Bladder Cancer Treatment (PDQ®): Treatment - Health Professional Information [NCI] - Stage 0 Bladder Cancer
Stage 0 bladder cancer is defined by the following TNM classifications:
Ta, N0, M0
Tis, N0, M0
Patients with stage 0 bladder tumors can be cured by a variety of treatments, even though the tendency for new tumor formation is high. In a series of patients with Ta or T1 tumors, who were followed for a minimum of 20 years or until death, the risk of bladder cancer recurrence following initial resection was 80%. Patients at greatest risk of recurrent disease are those whose tumors are large, poorly differentiated, multiple, or associated with nuclear p53 overexpression. In addition, patients with carcinomain situ (Tis) or dysplasia of grossly uninvolved bladder epithelium are at greater risk of recurrence and progression.[1,2,3]
In its early stages, bladder cancer may not have obvious symptoms. In the later stages, symptoms of bladder cancer may include:
Bloody urine, most often painless, is the most common symptom. The urine color ranges from faintly rusty to deep red, sometimes containing blood clots. Blood traces, invisible to the naked eye, may show up in tests of urine samples.
Frequent urinary tract infections, painful urination, a need to urinate often, and difficulty holding in urine.
Transurethral resection (TUR) and fulguration are the most common and conservative forms of management. Careful surveillance of subsequent bladder tumor progression is important. One retrospective series addressed the value of performing a second TUR within 2 to 6 weeks of the first.[Level of evidence: 3iiDiv] A second TUR performed on 38 patients with Tis or Ta disease found that nine patients (24%) had lamina propria invasion (T1) and three patients (8%) had muscle invasion (T2). Such information may change the definitive management options in these individuals.
Patients who require more aggressive forms of treatment are those with extensive multifocal recurrent disease and/or other unfavorable prognostic features.
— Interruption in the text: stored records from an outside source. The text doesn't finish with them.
- R-8-Hydroxywarfarin Glucuronate + H2O → R-8-Hydroxywarfarin + D-glucuronate + 2 H+ in the cytosol. R-8-Hydroxywarfarin Glucuronate beta-glucuronidase, encoded by 945360.3.2974_56.peg.
- H2O + SCH 488128 → Ezetimibe + D-glucuronate in the cytosol. SCH 488128 beta-glucuronidase, encoded by 945360.3.2974_56.peg.
- H2O + SCH 57871 Glucuronide → D-glucuronate + SCH 57871 in the cytosol. SCH 57871 Glucuronide beta-glucuronidase, encoded by 945360.3.2974_56.peg.
- 2-Demethylmenaquinol 8 [cytosol] + selenate [periplasm] → 2-Demethylmenaquinone 8 [cytosol] + H2O [periplasm] + selenite [periplasm]. Selenate reductase (2-demethylmenaquinone), periplasmatic, no gene assigned.
- Menaquinol 8 [cytosol] + selenate [periplasm] → H2O [periplasm] + Menaquinone 8 [cytosol] + selenite [periplasm]. Selenate reductase (Menaquinol), periplasmatic, no gene assigned.
- H2O + Nw 1689 Acyl Glucuronide → D-glucuronate + H+ + Nw 1689 (N-Dealkylated Safinamide) in the cytosol. Nw 1689 Acyl Glucuronide beta-glucuronidase, encoded by 945360.3.2974_56.peg.
- H2O + Sulfathiazole Glucuronide → D-glucuronate + Sulfathiazole in the cytosol. Sulfathiazole Glucuronide beta-glucuronidase, encoded by 945360.3.2974_56.peg.
- H2O + simvastatin-acyl-glucuronide → D-glucuronate + H+ + simvastatin dihydroxy acid form in the cytosol. simvastatin-acyl-glucuronide beta-glucuronidase, encoded by 945360.3.2974_56.peg.
- H2O + 2-Sulfamoylacetylphenol Glucuronide → D-glucuronate + H+ + 2-Sulfamoylacetylphenol in the cytosol. 2-Sulfamoylacetylphenol Glucuronide beta-glucuronidase, encoded by 945360.3.2974_56.peg.
- H2O + SN38 glucuronide → D-glucuronate + H+ + SN-38 in the cytosol. SN38 glucuronide beta-glucuronidase, encoded by 945360.3.2974_56.peg.
- H2O + Sulfinpyrazone Glucuronide → D-glucuronate + Sulfinpyrazone in the cytosol. Sulfinpyrazone Glucuronide beta-glucuronidase, encoded by 945360.3.2974_56.peg.
- H2O + Sulfinpyrazone Sulfone Glucuronide → D-glucuronate + Sulfinpyrazone Sulfone in the cytosol. Sulfinpyrazone Sulfone Glucuronide beta-glucuronidase, encoded by 945360.3.2974_56.peg.
- H2O + Sitagliptin M3 (Ether Glucuronide Conjugate Of A Hydroxylated Derivative) → D-glucuronate + Sitagliptin in the cytosol. Sitagliptin M3 (Ether Glucuronide Conjugate Of A Hydroxylated Derivative) beta-glucuronidase, encoded by 945360.3.2974_56.peg.
- H2O + H+ + Sitagliptin M4 (N-Carbomyl Glucuronide Conjugate) → CO2 + D-glucuronate + Sitagliptin in the cytosol. Sitagliptin M4 (N-Carbomyl Glucuronide Conjugate) beta-glucuronidase, encoded by 945360.3.2974_56.peg.
- S-4-Hydroxywarfarin Glucuronate + H2O → S-4-Hydroxywarfarin + D-glucuronate + 2 H+ in the cytosol. S-4-Hydroxywarfarin Glucuronate beta-glucuronidase, encoded by 945360.3.2974_56.peg.
- S-6-Hydroxywarfarin Glucuronate + H2O → S-6-Hydroxywarfarin + D-glucuronate + 2 H+ in the cytosol. S-6-Hydroxywarfarin Glucuronate beta-glucuronidase, encoded by 945360.3.2974_56.peg.
- H2O + N-(2-Methyl-3-Chlorophenyl)-Anthranilic Acid → D-glucuronate + H+ + Tolfenamic Acid in the cytosol. N-(2-Methyl-3-Chlorophenyl)-Anthranilic Acid beta-glucuronidase, encoded by 945360.3.2974_56.peg.
- H2O + Troglitazone Glucuronide → D-glucuronate + Troglitazone in the cytosol. Troglitazone Glucuronide beta-glucuronidase, encoded by 945360.3.2974_56.peg.
- 2 H+ [periplasm] + NADH [cytosol] + NADP+ [cytosol] → 2 H+ [cytosol] + NAD+ [cytosol] + NADPH [cytosol]. NAD(P) transhydrogenase, periplasmatic (EC 1.6.1.1), no gene assigned.
- H2O + N-(2-Hydroxymethyl-3-Chlorophenyl)-Anthranilic Acid → D-glucuronate + H+ + Tolfenamic Acid 2 in the cytosol. N-(2-Hydroxymethyl-3-Chlorophenyl)-Anthranilic Acid beta-glucuronidase, encoded by 945360.3.2974_56.peg.
- H2O + N-(2-Hydroxymethyl-3-Chloro-4-Hydroxyphenyl)-Anthranilic Acid → D-glucuronate + H+ + Tolfenamic Acid 2A in the cytosol. N-(2-Hydroxymethyl-3-Chloro-4-Hydroxyphenyl)-Anthranilic Acid beta-glucuronidase, encoded by 945360.3.2974_56.peg.
- H2O + N-(2-Formyl-3-Chlorophenyl) Anthranilic Acid → D-glucuronate + H+ + Tolfenamic Acid 3 in the cytosol. N-(2-Formyl-3-Chlorophenyl) Anthranilic Acid beta-glucuronidase, encoded by 945360.3.2974_56.peg.
- H2O + Tolfenamic Acid M4A → D-glucuronate + H+ + Tolfenamic Acid 1A in the cytosol. Tolfenamic Acid M4A beta-glucuronidase, encoded by 945360.3.2974_56.peg.
- H2O + N-(2-Methyl-3- Chloro-4-Hydroxyphenyl)-Anthranilic Acid → D-glucuronate + H+ + Tolfenamic Acid 1A in the cytosol. N-(2-Methyl-3- Chloro-4-Hydroxyphenyl)-Anthranilic Acid beta-glucuronidase, encoded by 945360.3.2974_56.peg.
- H2O + Tolfenamic Acid M5A → D-glucuronate + Tolfenamic Acid 1B in the cytosol. Tolfenamic Acid M5A beta-glucuronidase, encoded by 945360.3.2974_56.peg.
- H2O + Tolfenamic Acid M5B → D-glucuronate + N-(2-Methyl-3-Chloro-5-Hydroxyphenyl)-Anthranilic Acid in the cytosol. Tolfenamic Acid M5B beta-glucuronidase, encoded by 945360.3.2974_56.peg.
- H2O + N-(2-Methyl-3-Chloro-5-Hydroxyphenyl)-Anthranilic Acid → D-glucuronate + H+ + Tolfenamic Acid 1B in the cytosol. N-(2-Methyl-3-Chloro-5-Hydroxyphenyl)-Anthranilic Acid beta-glucuronidase, encoded by 945360.3.2974_56.peg.
- H2O + N-(2-Carboxy-3-Chlorophenyl)-Anthranilic Acid → D-glucuronate + H+ + Tolfenamic Acid 4 in the cytosol. N-(2-Carboxy-3-Chlorophenyl)-Anthranilic Acid beta-glucuronidase, encoded by 945360.3.2974_56.peg.
  Riboflavin <=> FMN. CTP + Riboflavin <=> CDP + FMN (R08574, EC 2.7.1.161). Catalysed by riboflavin kinase, archaea type: Mboo_0159.
  Thiamin diphosphate <=> Thiamin triphosphate. Thiamin diphosphate + ADP <=> Thiamin triphosphate + AMP (R11319, EC 2.7.4.3). Catalysed by adenylate kinase: Mboo_0556.
  Inositol 1-phosphate <=> myo-Inositol. Inositol 1-phosphate + H2O <=> myo-Inositol + Orthophosphate (R01185, EC 3.1.3.25). Catalysed by myo-inositol-1(or 4)-monophosphatase: Mboo_1351.
  L-Aspartate 4-semialdehyde <=> L-Homocysteine. Hydrogen sulfide + L-Aspartate 4-semialdehyde + 2 Reduced ferredoxin + 2 H+ <=> L-Homocysteine + H2O + 2 Oxidized ferredoxin (R12505, EC 2.8.1.16). Catalysed by L-aspartate semialdehyde sulfurtransferase: Mboo_1272; L-aspartate semialdehyde sulfurtransferase ferredoxin: Mboo_1273.
  Adenosyl cobyrinate hexaamide <=> Adenosyl cobinamide. Adenosyl cobyrinate hexaamide + (R)-1-Aminopropan-2-ol <=> Adenosyl cobinamide + H2O (R05226, EC 3.5.1.90). Catalysed by adenosylcobinamide hydrolase: Mboo_0181.
  Phenylacetyl-CoA <=> Phenylacetic acid. Phenylacetyl-CoA + H2O <=> Phenylacetic acid + CoA (R09840, EC 3.1.2.-). Catalysed by acyl-CoA thioesterase: Mboo_1448.
  Formylanthranilate <=> Anthranilate. Formylanthranilate + H2O <=> Formate + Anthranilate (R00988, EC 3.5.1.9). Catalysed by arylformamidase: Mboo_0257.
  3-Hydroxyanthranilate <=> Cinnavalininate. 2 3-Hydroxyanthranilate + 4 Oxygen <=> Cinnavalininate + 2 Superoxide + 2 Hydrogen peroxide + 2 H+ (R02670, EC 1.11.1.21). Catalysed by catalase-peroxidase: Mboo_0959.
  Nicotinate D-ribonucleotide <=> Nicotinate. Nicotinate D-ribonucleotide + Diphosphate + ADP + Orthophosphate <=> Nicotinate + 5-Phospho-alpha-D-ribose 1-diphosphate + ATP + H2O + H+ (R01724, EC 6.3.4.21). Catalysed by nicotinate phosphoribosyltransferase: Mboo_0766.
  Nicotinate D-ribonucleotide <=> Deamino-NAD+. Deamino-NAD+ + H2O <=> AMP + Nicotinate D-ribonucleotide (R03004, EC 3.6.1.22). Catalysed by NAD+ diphosphatase: Mboo_0886.
  Nicotinate D-ribonucleotide <=> Nicotinate D-ribonucleoside. Nicotinate D-ribonucleotide + H2O <=> Nicotinate D-ribonucleoside + Orthophosphate (R03346, EC 3.1.3.5). Catalysed by 5'-nucleotidase: Mboo_1086; 5'/3'-nucleotidase: Mboo_0919.
  NAD+ <=> NADP+. ATP + NAD+ <=> ADP + NADP+ (R00104, EC 2.7.1.23). Catalysed by NAD+ kinase: Mboo_1352.
  NAD+ <=> NADP+. NADPH + NAD+ + H+ <=> NADP+ + NADH + H+ (R13176, EC 7.1.1.1). Catalysed by proton-translocating NAD(P)+ transhydrogenase subunit alpha: Mboo_1315, Mboo_1316; proton-translocating NAD(P)+ transhydrogenase subunit beta: Mboo_1317.
  dCDP <=> dCMP. ATP + dCMP <=> ADP + dCDP (R01665, EC 2.7.4.25). Catalysed by CMP/dCMP kinase: Mboo_0558.
  L-Alanine <=> Pyruvate. L-Alanine + NAD+ + H2O <=> Pyruvate + Ammonia + NADH + H+ (R00396, EC 1.4.1.1). Catalysed by alanine dehydrogenase: Mboo_0844.
  Formylmethanofuran <=> Formate. Formylmethanofuran + H2O <=> Formate + Methanofuran (R08060, EC 1.2.7.12). Catalysed by formylmethanofuran dehydrogenase subunit A: Mboo_0876, Mboo_1472; formylmethanofuran dehydrogenase subunit B: Mboo_0877, Mboo_1471; formylmethanofuran dehydrogenase subunit C: Mboo_0875, Mboo_1473; formylmethanofuran dehydrogenase subunit D: Mboo_0878, Mboo_1470; 4Fe-4S ferredoxin: Mboo_0591; 4Fe-4S ferredoxin: Mboo_0592, Mboo_0879, Mboo_1469; formylmethanofuran dehydrogenase subunit E: Mboo_1309, Mboo_2051.
  Formate <=> CO2. Formate + Coenzyme F420 <=> CO2 + Reduced coenzyme F420 (R10797, EC 1.17.98.3). Catalysed by formate dehydrogenase (coenzyme F420) beta subunit: Mboo_0924; formate dehydrogenase (coenzyme F420) alpha subunit: Mboo_0923.
  Links Coenzyme M + 5-Methyl-H4SPT and 2-(Methylthio)ethanesulfonate + Tetrahydrosarcinapterin. 5-Methyl-H4SPT + Coenzyme M + 2 Sodium cation(side 1) <=> Tetrahydrosarcinapterin + 2-(Methylthio)ethanesulfonate + 2 Sodium cation(side 2) (R12291, EC 7.2.1.4). Catalysed by tetrahydromethanopterin S-methyltransferase subunit A: Mboo_0567, Mboo_0569; tetrahydromethanopterin S-methyltransferase subunit B: Mboo_0570; tetrahydromethanopterin S-methyltransferase subunit C: Mboo_0571; tetrahydromethanopterin S-methyltransferase subunit D: Mboo_0572; tetrahydromethanopterin S-methyltransferase subunit E: Mboo_0573; tetrahydromethanopterin S-methyltransferase subunit F: Mboo_0568; tetrahydromethanopterin S-methyltransferase subunit H: Mboo_0566.
  Indole <=> L-Tryptophan. L-Serine + Indole <=> L-Tryptophan + H2O (R00674, EC 4.2.1.20). Catalysed by tryptophan synthase alpha chain: Mboo_0222; tryptophan synthase beta chain: Mboo_0223; tryptophan synthase beta chain: Mboo_0063.
  O-Phospho-L-serine <=> L-Cysteine. O-Phospho-L-serine + Hydrogen sulfide <=> L-Cysteine + Orthophosphate (R07274, EC 2.5.1.47). Catalysed by cysteine synthase: Mboo_0420, Mboo_1983.
  Thymidine <=> dTMP. dTMP + H2O <=> Thymidine + Orthophosphate (R01569, EC 3.1.3.5). Catalysed by 5'-nucleotidase: Mboo_1086; 5'/3'-nucleotidase: Mboo_0919.
  Biotin <=> Biotinyl-5'-AMP. ATP + Biotin <=> Diphosphate + Biotinyl-5'-AMP (R01074, EC 6.3.4.15). Catalysed by BirA family transcriptional regulator, biotin operon repressor / biotin---[acetyl-CoA-carboxylase] ligase: Mboo_1789.
  Biotinyl-5'-AMP <=> Holo-[carboxylase]. Biotinyl-5'-AMP + Apo-[carboxylase] <=> AMP + Holo-[carboxylase] (R05145, EC 6.3.4.15). Catalysed by BirA family transcriptional regulator, biotin operon repressor / biotin---[acetyl-CoA-carboxylase] ligase: Mboo_1789.
  HCO3- <=> CO2. HCO3- + H+ <=> CO2 + H2O (R10092, EC 4.2.1.1). Catalysed by carbonic anhydrase: Mboo_0316.
  Starch <=> Dextrin. Starch <=> Dextrin + Maltose (R02112, EC 3.2.1.1). Catalysed by alpha-amylase: Mboo_1537.
  Maltodextrin <=> Maltose. Maltodextrin + H2O <=> Maltose (R11262, EC 3.2.1.1). Catalysed by alpha-amylase: Mboo_1537.
  S-Adenosyl-L-homocysteine <=> S-Inosyl-L-homocysteine. S-Adenosyl-L-homocysteine + H2O <=> S-Inosyl-L-homocysteine + Ammonia (R00193, EC 3.5.4.28). Catalysed by 5-methylthioadenosine/S-adenosylhomocysteine deaminase: Mboo_0768.
  4a-Hydroxytetrahydrobiopterin <=> Dihydrobiopterin. 4a-Hydroxytetrahydrobiopterin <=> Dihydrobiopterin + H2O (R04734, EC 4.2.1.96). Catalysed by 4a-hydroxytetrahydrobiopterin dehydratase: Mboo_2426.
  Reduced FMN <=> Prenylated FMNH2. Dimethylallyl phosphate + Reduced FMN <=> Prenylated FMNH2 + Orthophosphate (R11225, EC 2.5.1.129). Catalysed by flavin prenyltransferase: Mboo_0121.
  5,6,7,8-Tetrahydromethanopterin + Formaldehyde <=> 5,10-Methylenetetrahydromethanopterin. 5,6,7,8-Tetrahydromethanopterin + Formaldehyde <=> 5,10-Methylenetetrahydromethanopterin + H2O (R08058, EC 4.2.1.147). Catalysed by bifunctional enzyme Fae/Hps: Mboo_0772.
  Molybdoenzyme molybdenum cofactor <=> Guanylyl molybdenum cofactor. Molybdoenzyme molybdenum cofactor + GTP <=> Guanylyl molybdenum cofactor + Diphosphate (R11581, EC 2.7.7.77). Catalysed by molybdenum cofactor guanylyltransferase: Mboo_1114.
  Propanoate <=> Propanoyl-CoA. ATP + Propanoate + CoA <=> AMP + Diphosphate + Propanoyl-CoA (R00925, EC 6.2.1.1). Catalysed by acetyl-CoA synthetase: Mboo_0066, Mboo_0915, Mboo_1681, Mboo_1682.
  D-Tagatose 6-phosphate <=> D-Tagatose 1,6-bisphosphate. D-Tagatose 6-phosphate + ATP <=> D-Tagatose 1,6-bisphosphate + ADP (R03236, EC 2.7.1.11). Catalysed by ATP-dependent phosphofructokinase / diphosphate-dependent phosphofructokinase: Mboo_1941.
  myo-Inositol 4-phosphate <=> myo-Inositol. myo-Inositol 4-phosphate + H2O <=> myo-Inositol + Orthophosphate (R01186, EC 3.1.3.25). Catalysed by myo-inositol-1(or 4)-monophosphatase: Mboo_1351.
  Agmatine <=> N-Carbamoylputrescine. Agmatine + H2O <=> N-Carbamoylputrescine + Ammonia (R01416, EC 3.5.3.12). Catalysed by agmatine deiminase: Mboo_0612.
  5-Hydroxy-N-formylkynurenine <=> 5-Hydroxykynurenine. 5-Hydroxy-N-formylkynurenine + H2O <=> 5-Hydroxykynurenine + Formate (R04911, EC 3.5.1.9). Catalysed by arylformamidase: Mboo_0257.
  Creatinine <=> N-Methylhydantoin. Creatinine + H2O <=> N-Methylhydantoin + Ammonia (R02922, EC 3.5.4.21). Catalysed by cytosine/creatinine deaminase: Mboo_0945.
  D-Glucose 6-phosphate <=> D-Fructose 6-phosphate (R00771, EC 5.3.1.9). Catalysed by glucose-6-phosphate isomerase, archaeal: Mboo_2325.
  L-Fuculose 1-phosphate <=> Glycerone phosphate. L-Fuculose 1-phosphate <=> Glycerone phosphate + (S)-Lactaldehyde (R02262, EC 4.1.2.17). Catalysed by L-fuculose-phosphate aldolase: Mboo_1801.
  (R)-Malate <=> Pyruvate. (R)-Malate + NAD+ <=> Pyruvate + CO2 + NADH + H+ (R00215, EC 1.1.1.83). Catalysed by tartrate dehydrogenase/decarboxylase / D-malate dehydrogenase: Mboo_2077.
  L-Asparagine <=> L-Aspartate. ATP + L-Aspartate + L-Glutamine + H2O <=> AMP + Diphosphate + L-Asparagine + L-Glutamate (R00578, EC 6.3.5.4). Catalysed by asparagine synthase (glutamine-hydrolysing): Mboo_0855, Mboo_2442.
  ITP <=> IMP. ITP + H2O <=> IMP + Diphosphate (R00720, EC 3.6.1.66). Catalysed by XTP/dITP diphosphohydrolase: Mboo_0239.
  ITP <=> IDP. ATP + IDP <=> ADP + ITP (R00722, EC 2.7.4.6). Catalysed by nucleoside-diphosphate kinase: Mboo_0687.
  Dolichyl phosphate D-mannose <=> GDP-mannose + Dolichyl phosphate. GDP-mannose + Dolichyl phosphate <=> GDP + Dolichyl phosphate D-mannose (R01009, EC 2.4.1.83). Catalysed by dolichol-phosphate mannosyltransferase: Mboo_2450.
  ADP-ribose <=> D-Ribose 5-phosphate. ADP-ribose + H2O <=> AMP + D-Ribose 5-phosphate (R01054, EC 3.6.1.13, 3.6.1.-). Catalysed by ADP-ribose diphosphatase: Mboo_0268.
  O-Acetyl-L-homoserine <=> L-Homocysteine. O-Acetyl-L-homoserine + Hydrogen sulfide <=> L-Homocysteine + Acetate (R01287, EC 2.5.1.49). Catalysed by O-acetylhomoserine (thiol)-lyase: Mboo_1994, Mboo_2044.
  5-Methylcytosine <=> Thymine. 5-Methylcytosine + H2O <=> Thymine + Ammonia (R01411, EC 3.5.4.1). Catalysed by cytosine/creatinine deaminase: Mboo_0945.
  Deoxycytidine <=> dCMP. dCMP + H2O <=> Deoxycytidine + Orthophosphate (R01664, EC 3.1.3.5). Catalysed by 5'-nucleotidase: Mboo_1086; 5'/3'-nucleotidase: Mboo_0919.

Segmental cystectomy is applicable to only a small minority of patients because of the tendency of bladder carcinoma to involve multiple regions of the bladder mucosa and to occur in areas that cannot be segmentally resected.
Intravesical therapy with thiotepa, mitomycin, doxorubicin, or bacillus Calmette-Guérin (BCG) is most often used in patients with multiple tumors or recurrent tumors or as a prophylactic measure in high-risk patients after TUR. Administration of intravesical BCG plus subcutaneous BCG following TUR was compared with TUR alone in patients with Ta and T1 lesions. Treatment with BCG delayed progression to muscle-invasive and/or metastatic disease, improved bladder preservation, and decreased the risk of death from bladder cancer.[5,6]
A randomized study of patients with superficial bladder cancer also reported a decrease in tumor recurrence in patients given intravesical and percutaneous BCG compared with controls. Two nonconsecutive 6-week treatment courses with BCG may be necessary to obtain optimal response. Patients with a T1 tumor at the 3-month evaluation after a 6-week course of BCG and patients with Tis that persists after a second 6-week BCG course have a high likelihood of developing muscle-invasive disease and should be considered for cystectomy.[8,9,10]
Another randomized study that compared intravesical and subcutaneous BCG with intravesical doxorubicin showed better response rates and freedom from recurrence with the BCG regimen for recurrent papillary tumors as well as for Tis. A randomized trial from the Swedish-Norwegian Bladder Cancer Group compared 2 years of intravesical treatment with mitomycin C versus BCG. No difference was observed in tumor progression or overall survival (OS) between the two arms at 5 years.[Level of evidence: 1iiDii] Although BCG may not prolong OS for Tis disease, it appears to afford complete response rates of about 70%, thereby decreasing the need for salvage cystectomy.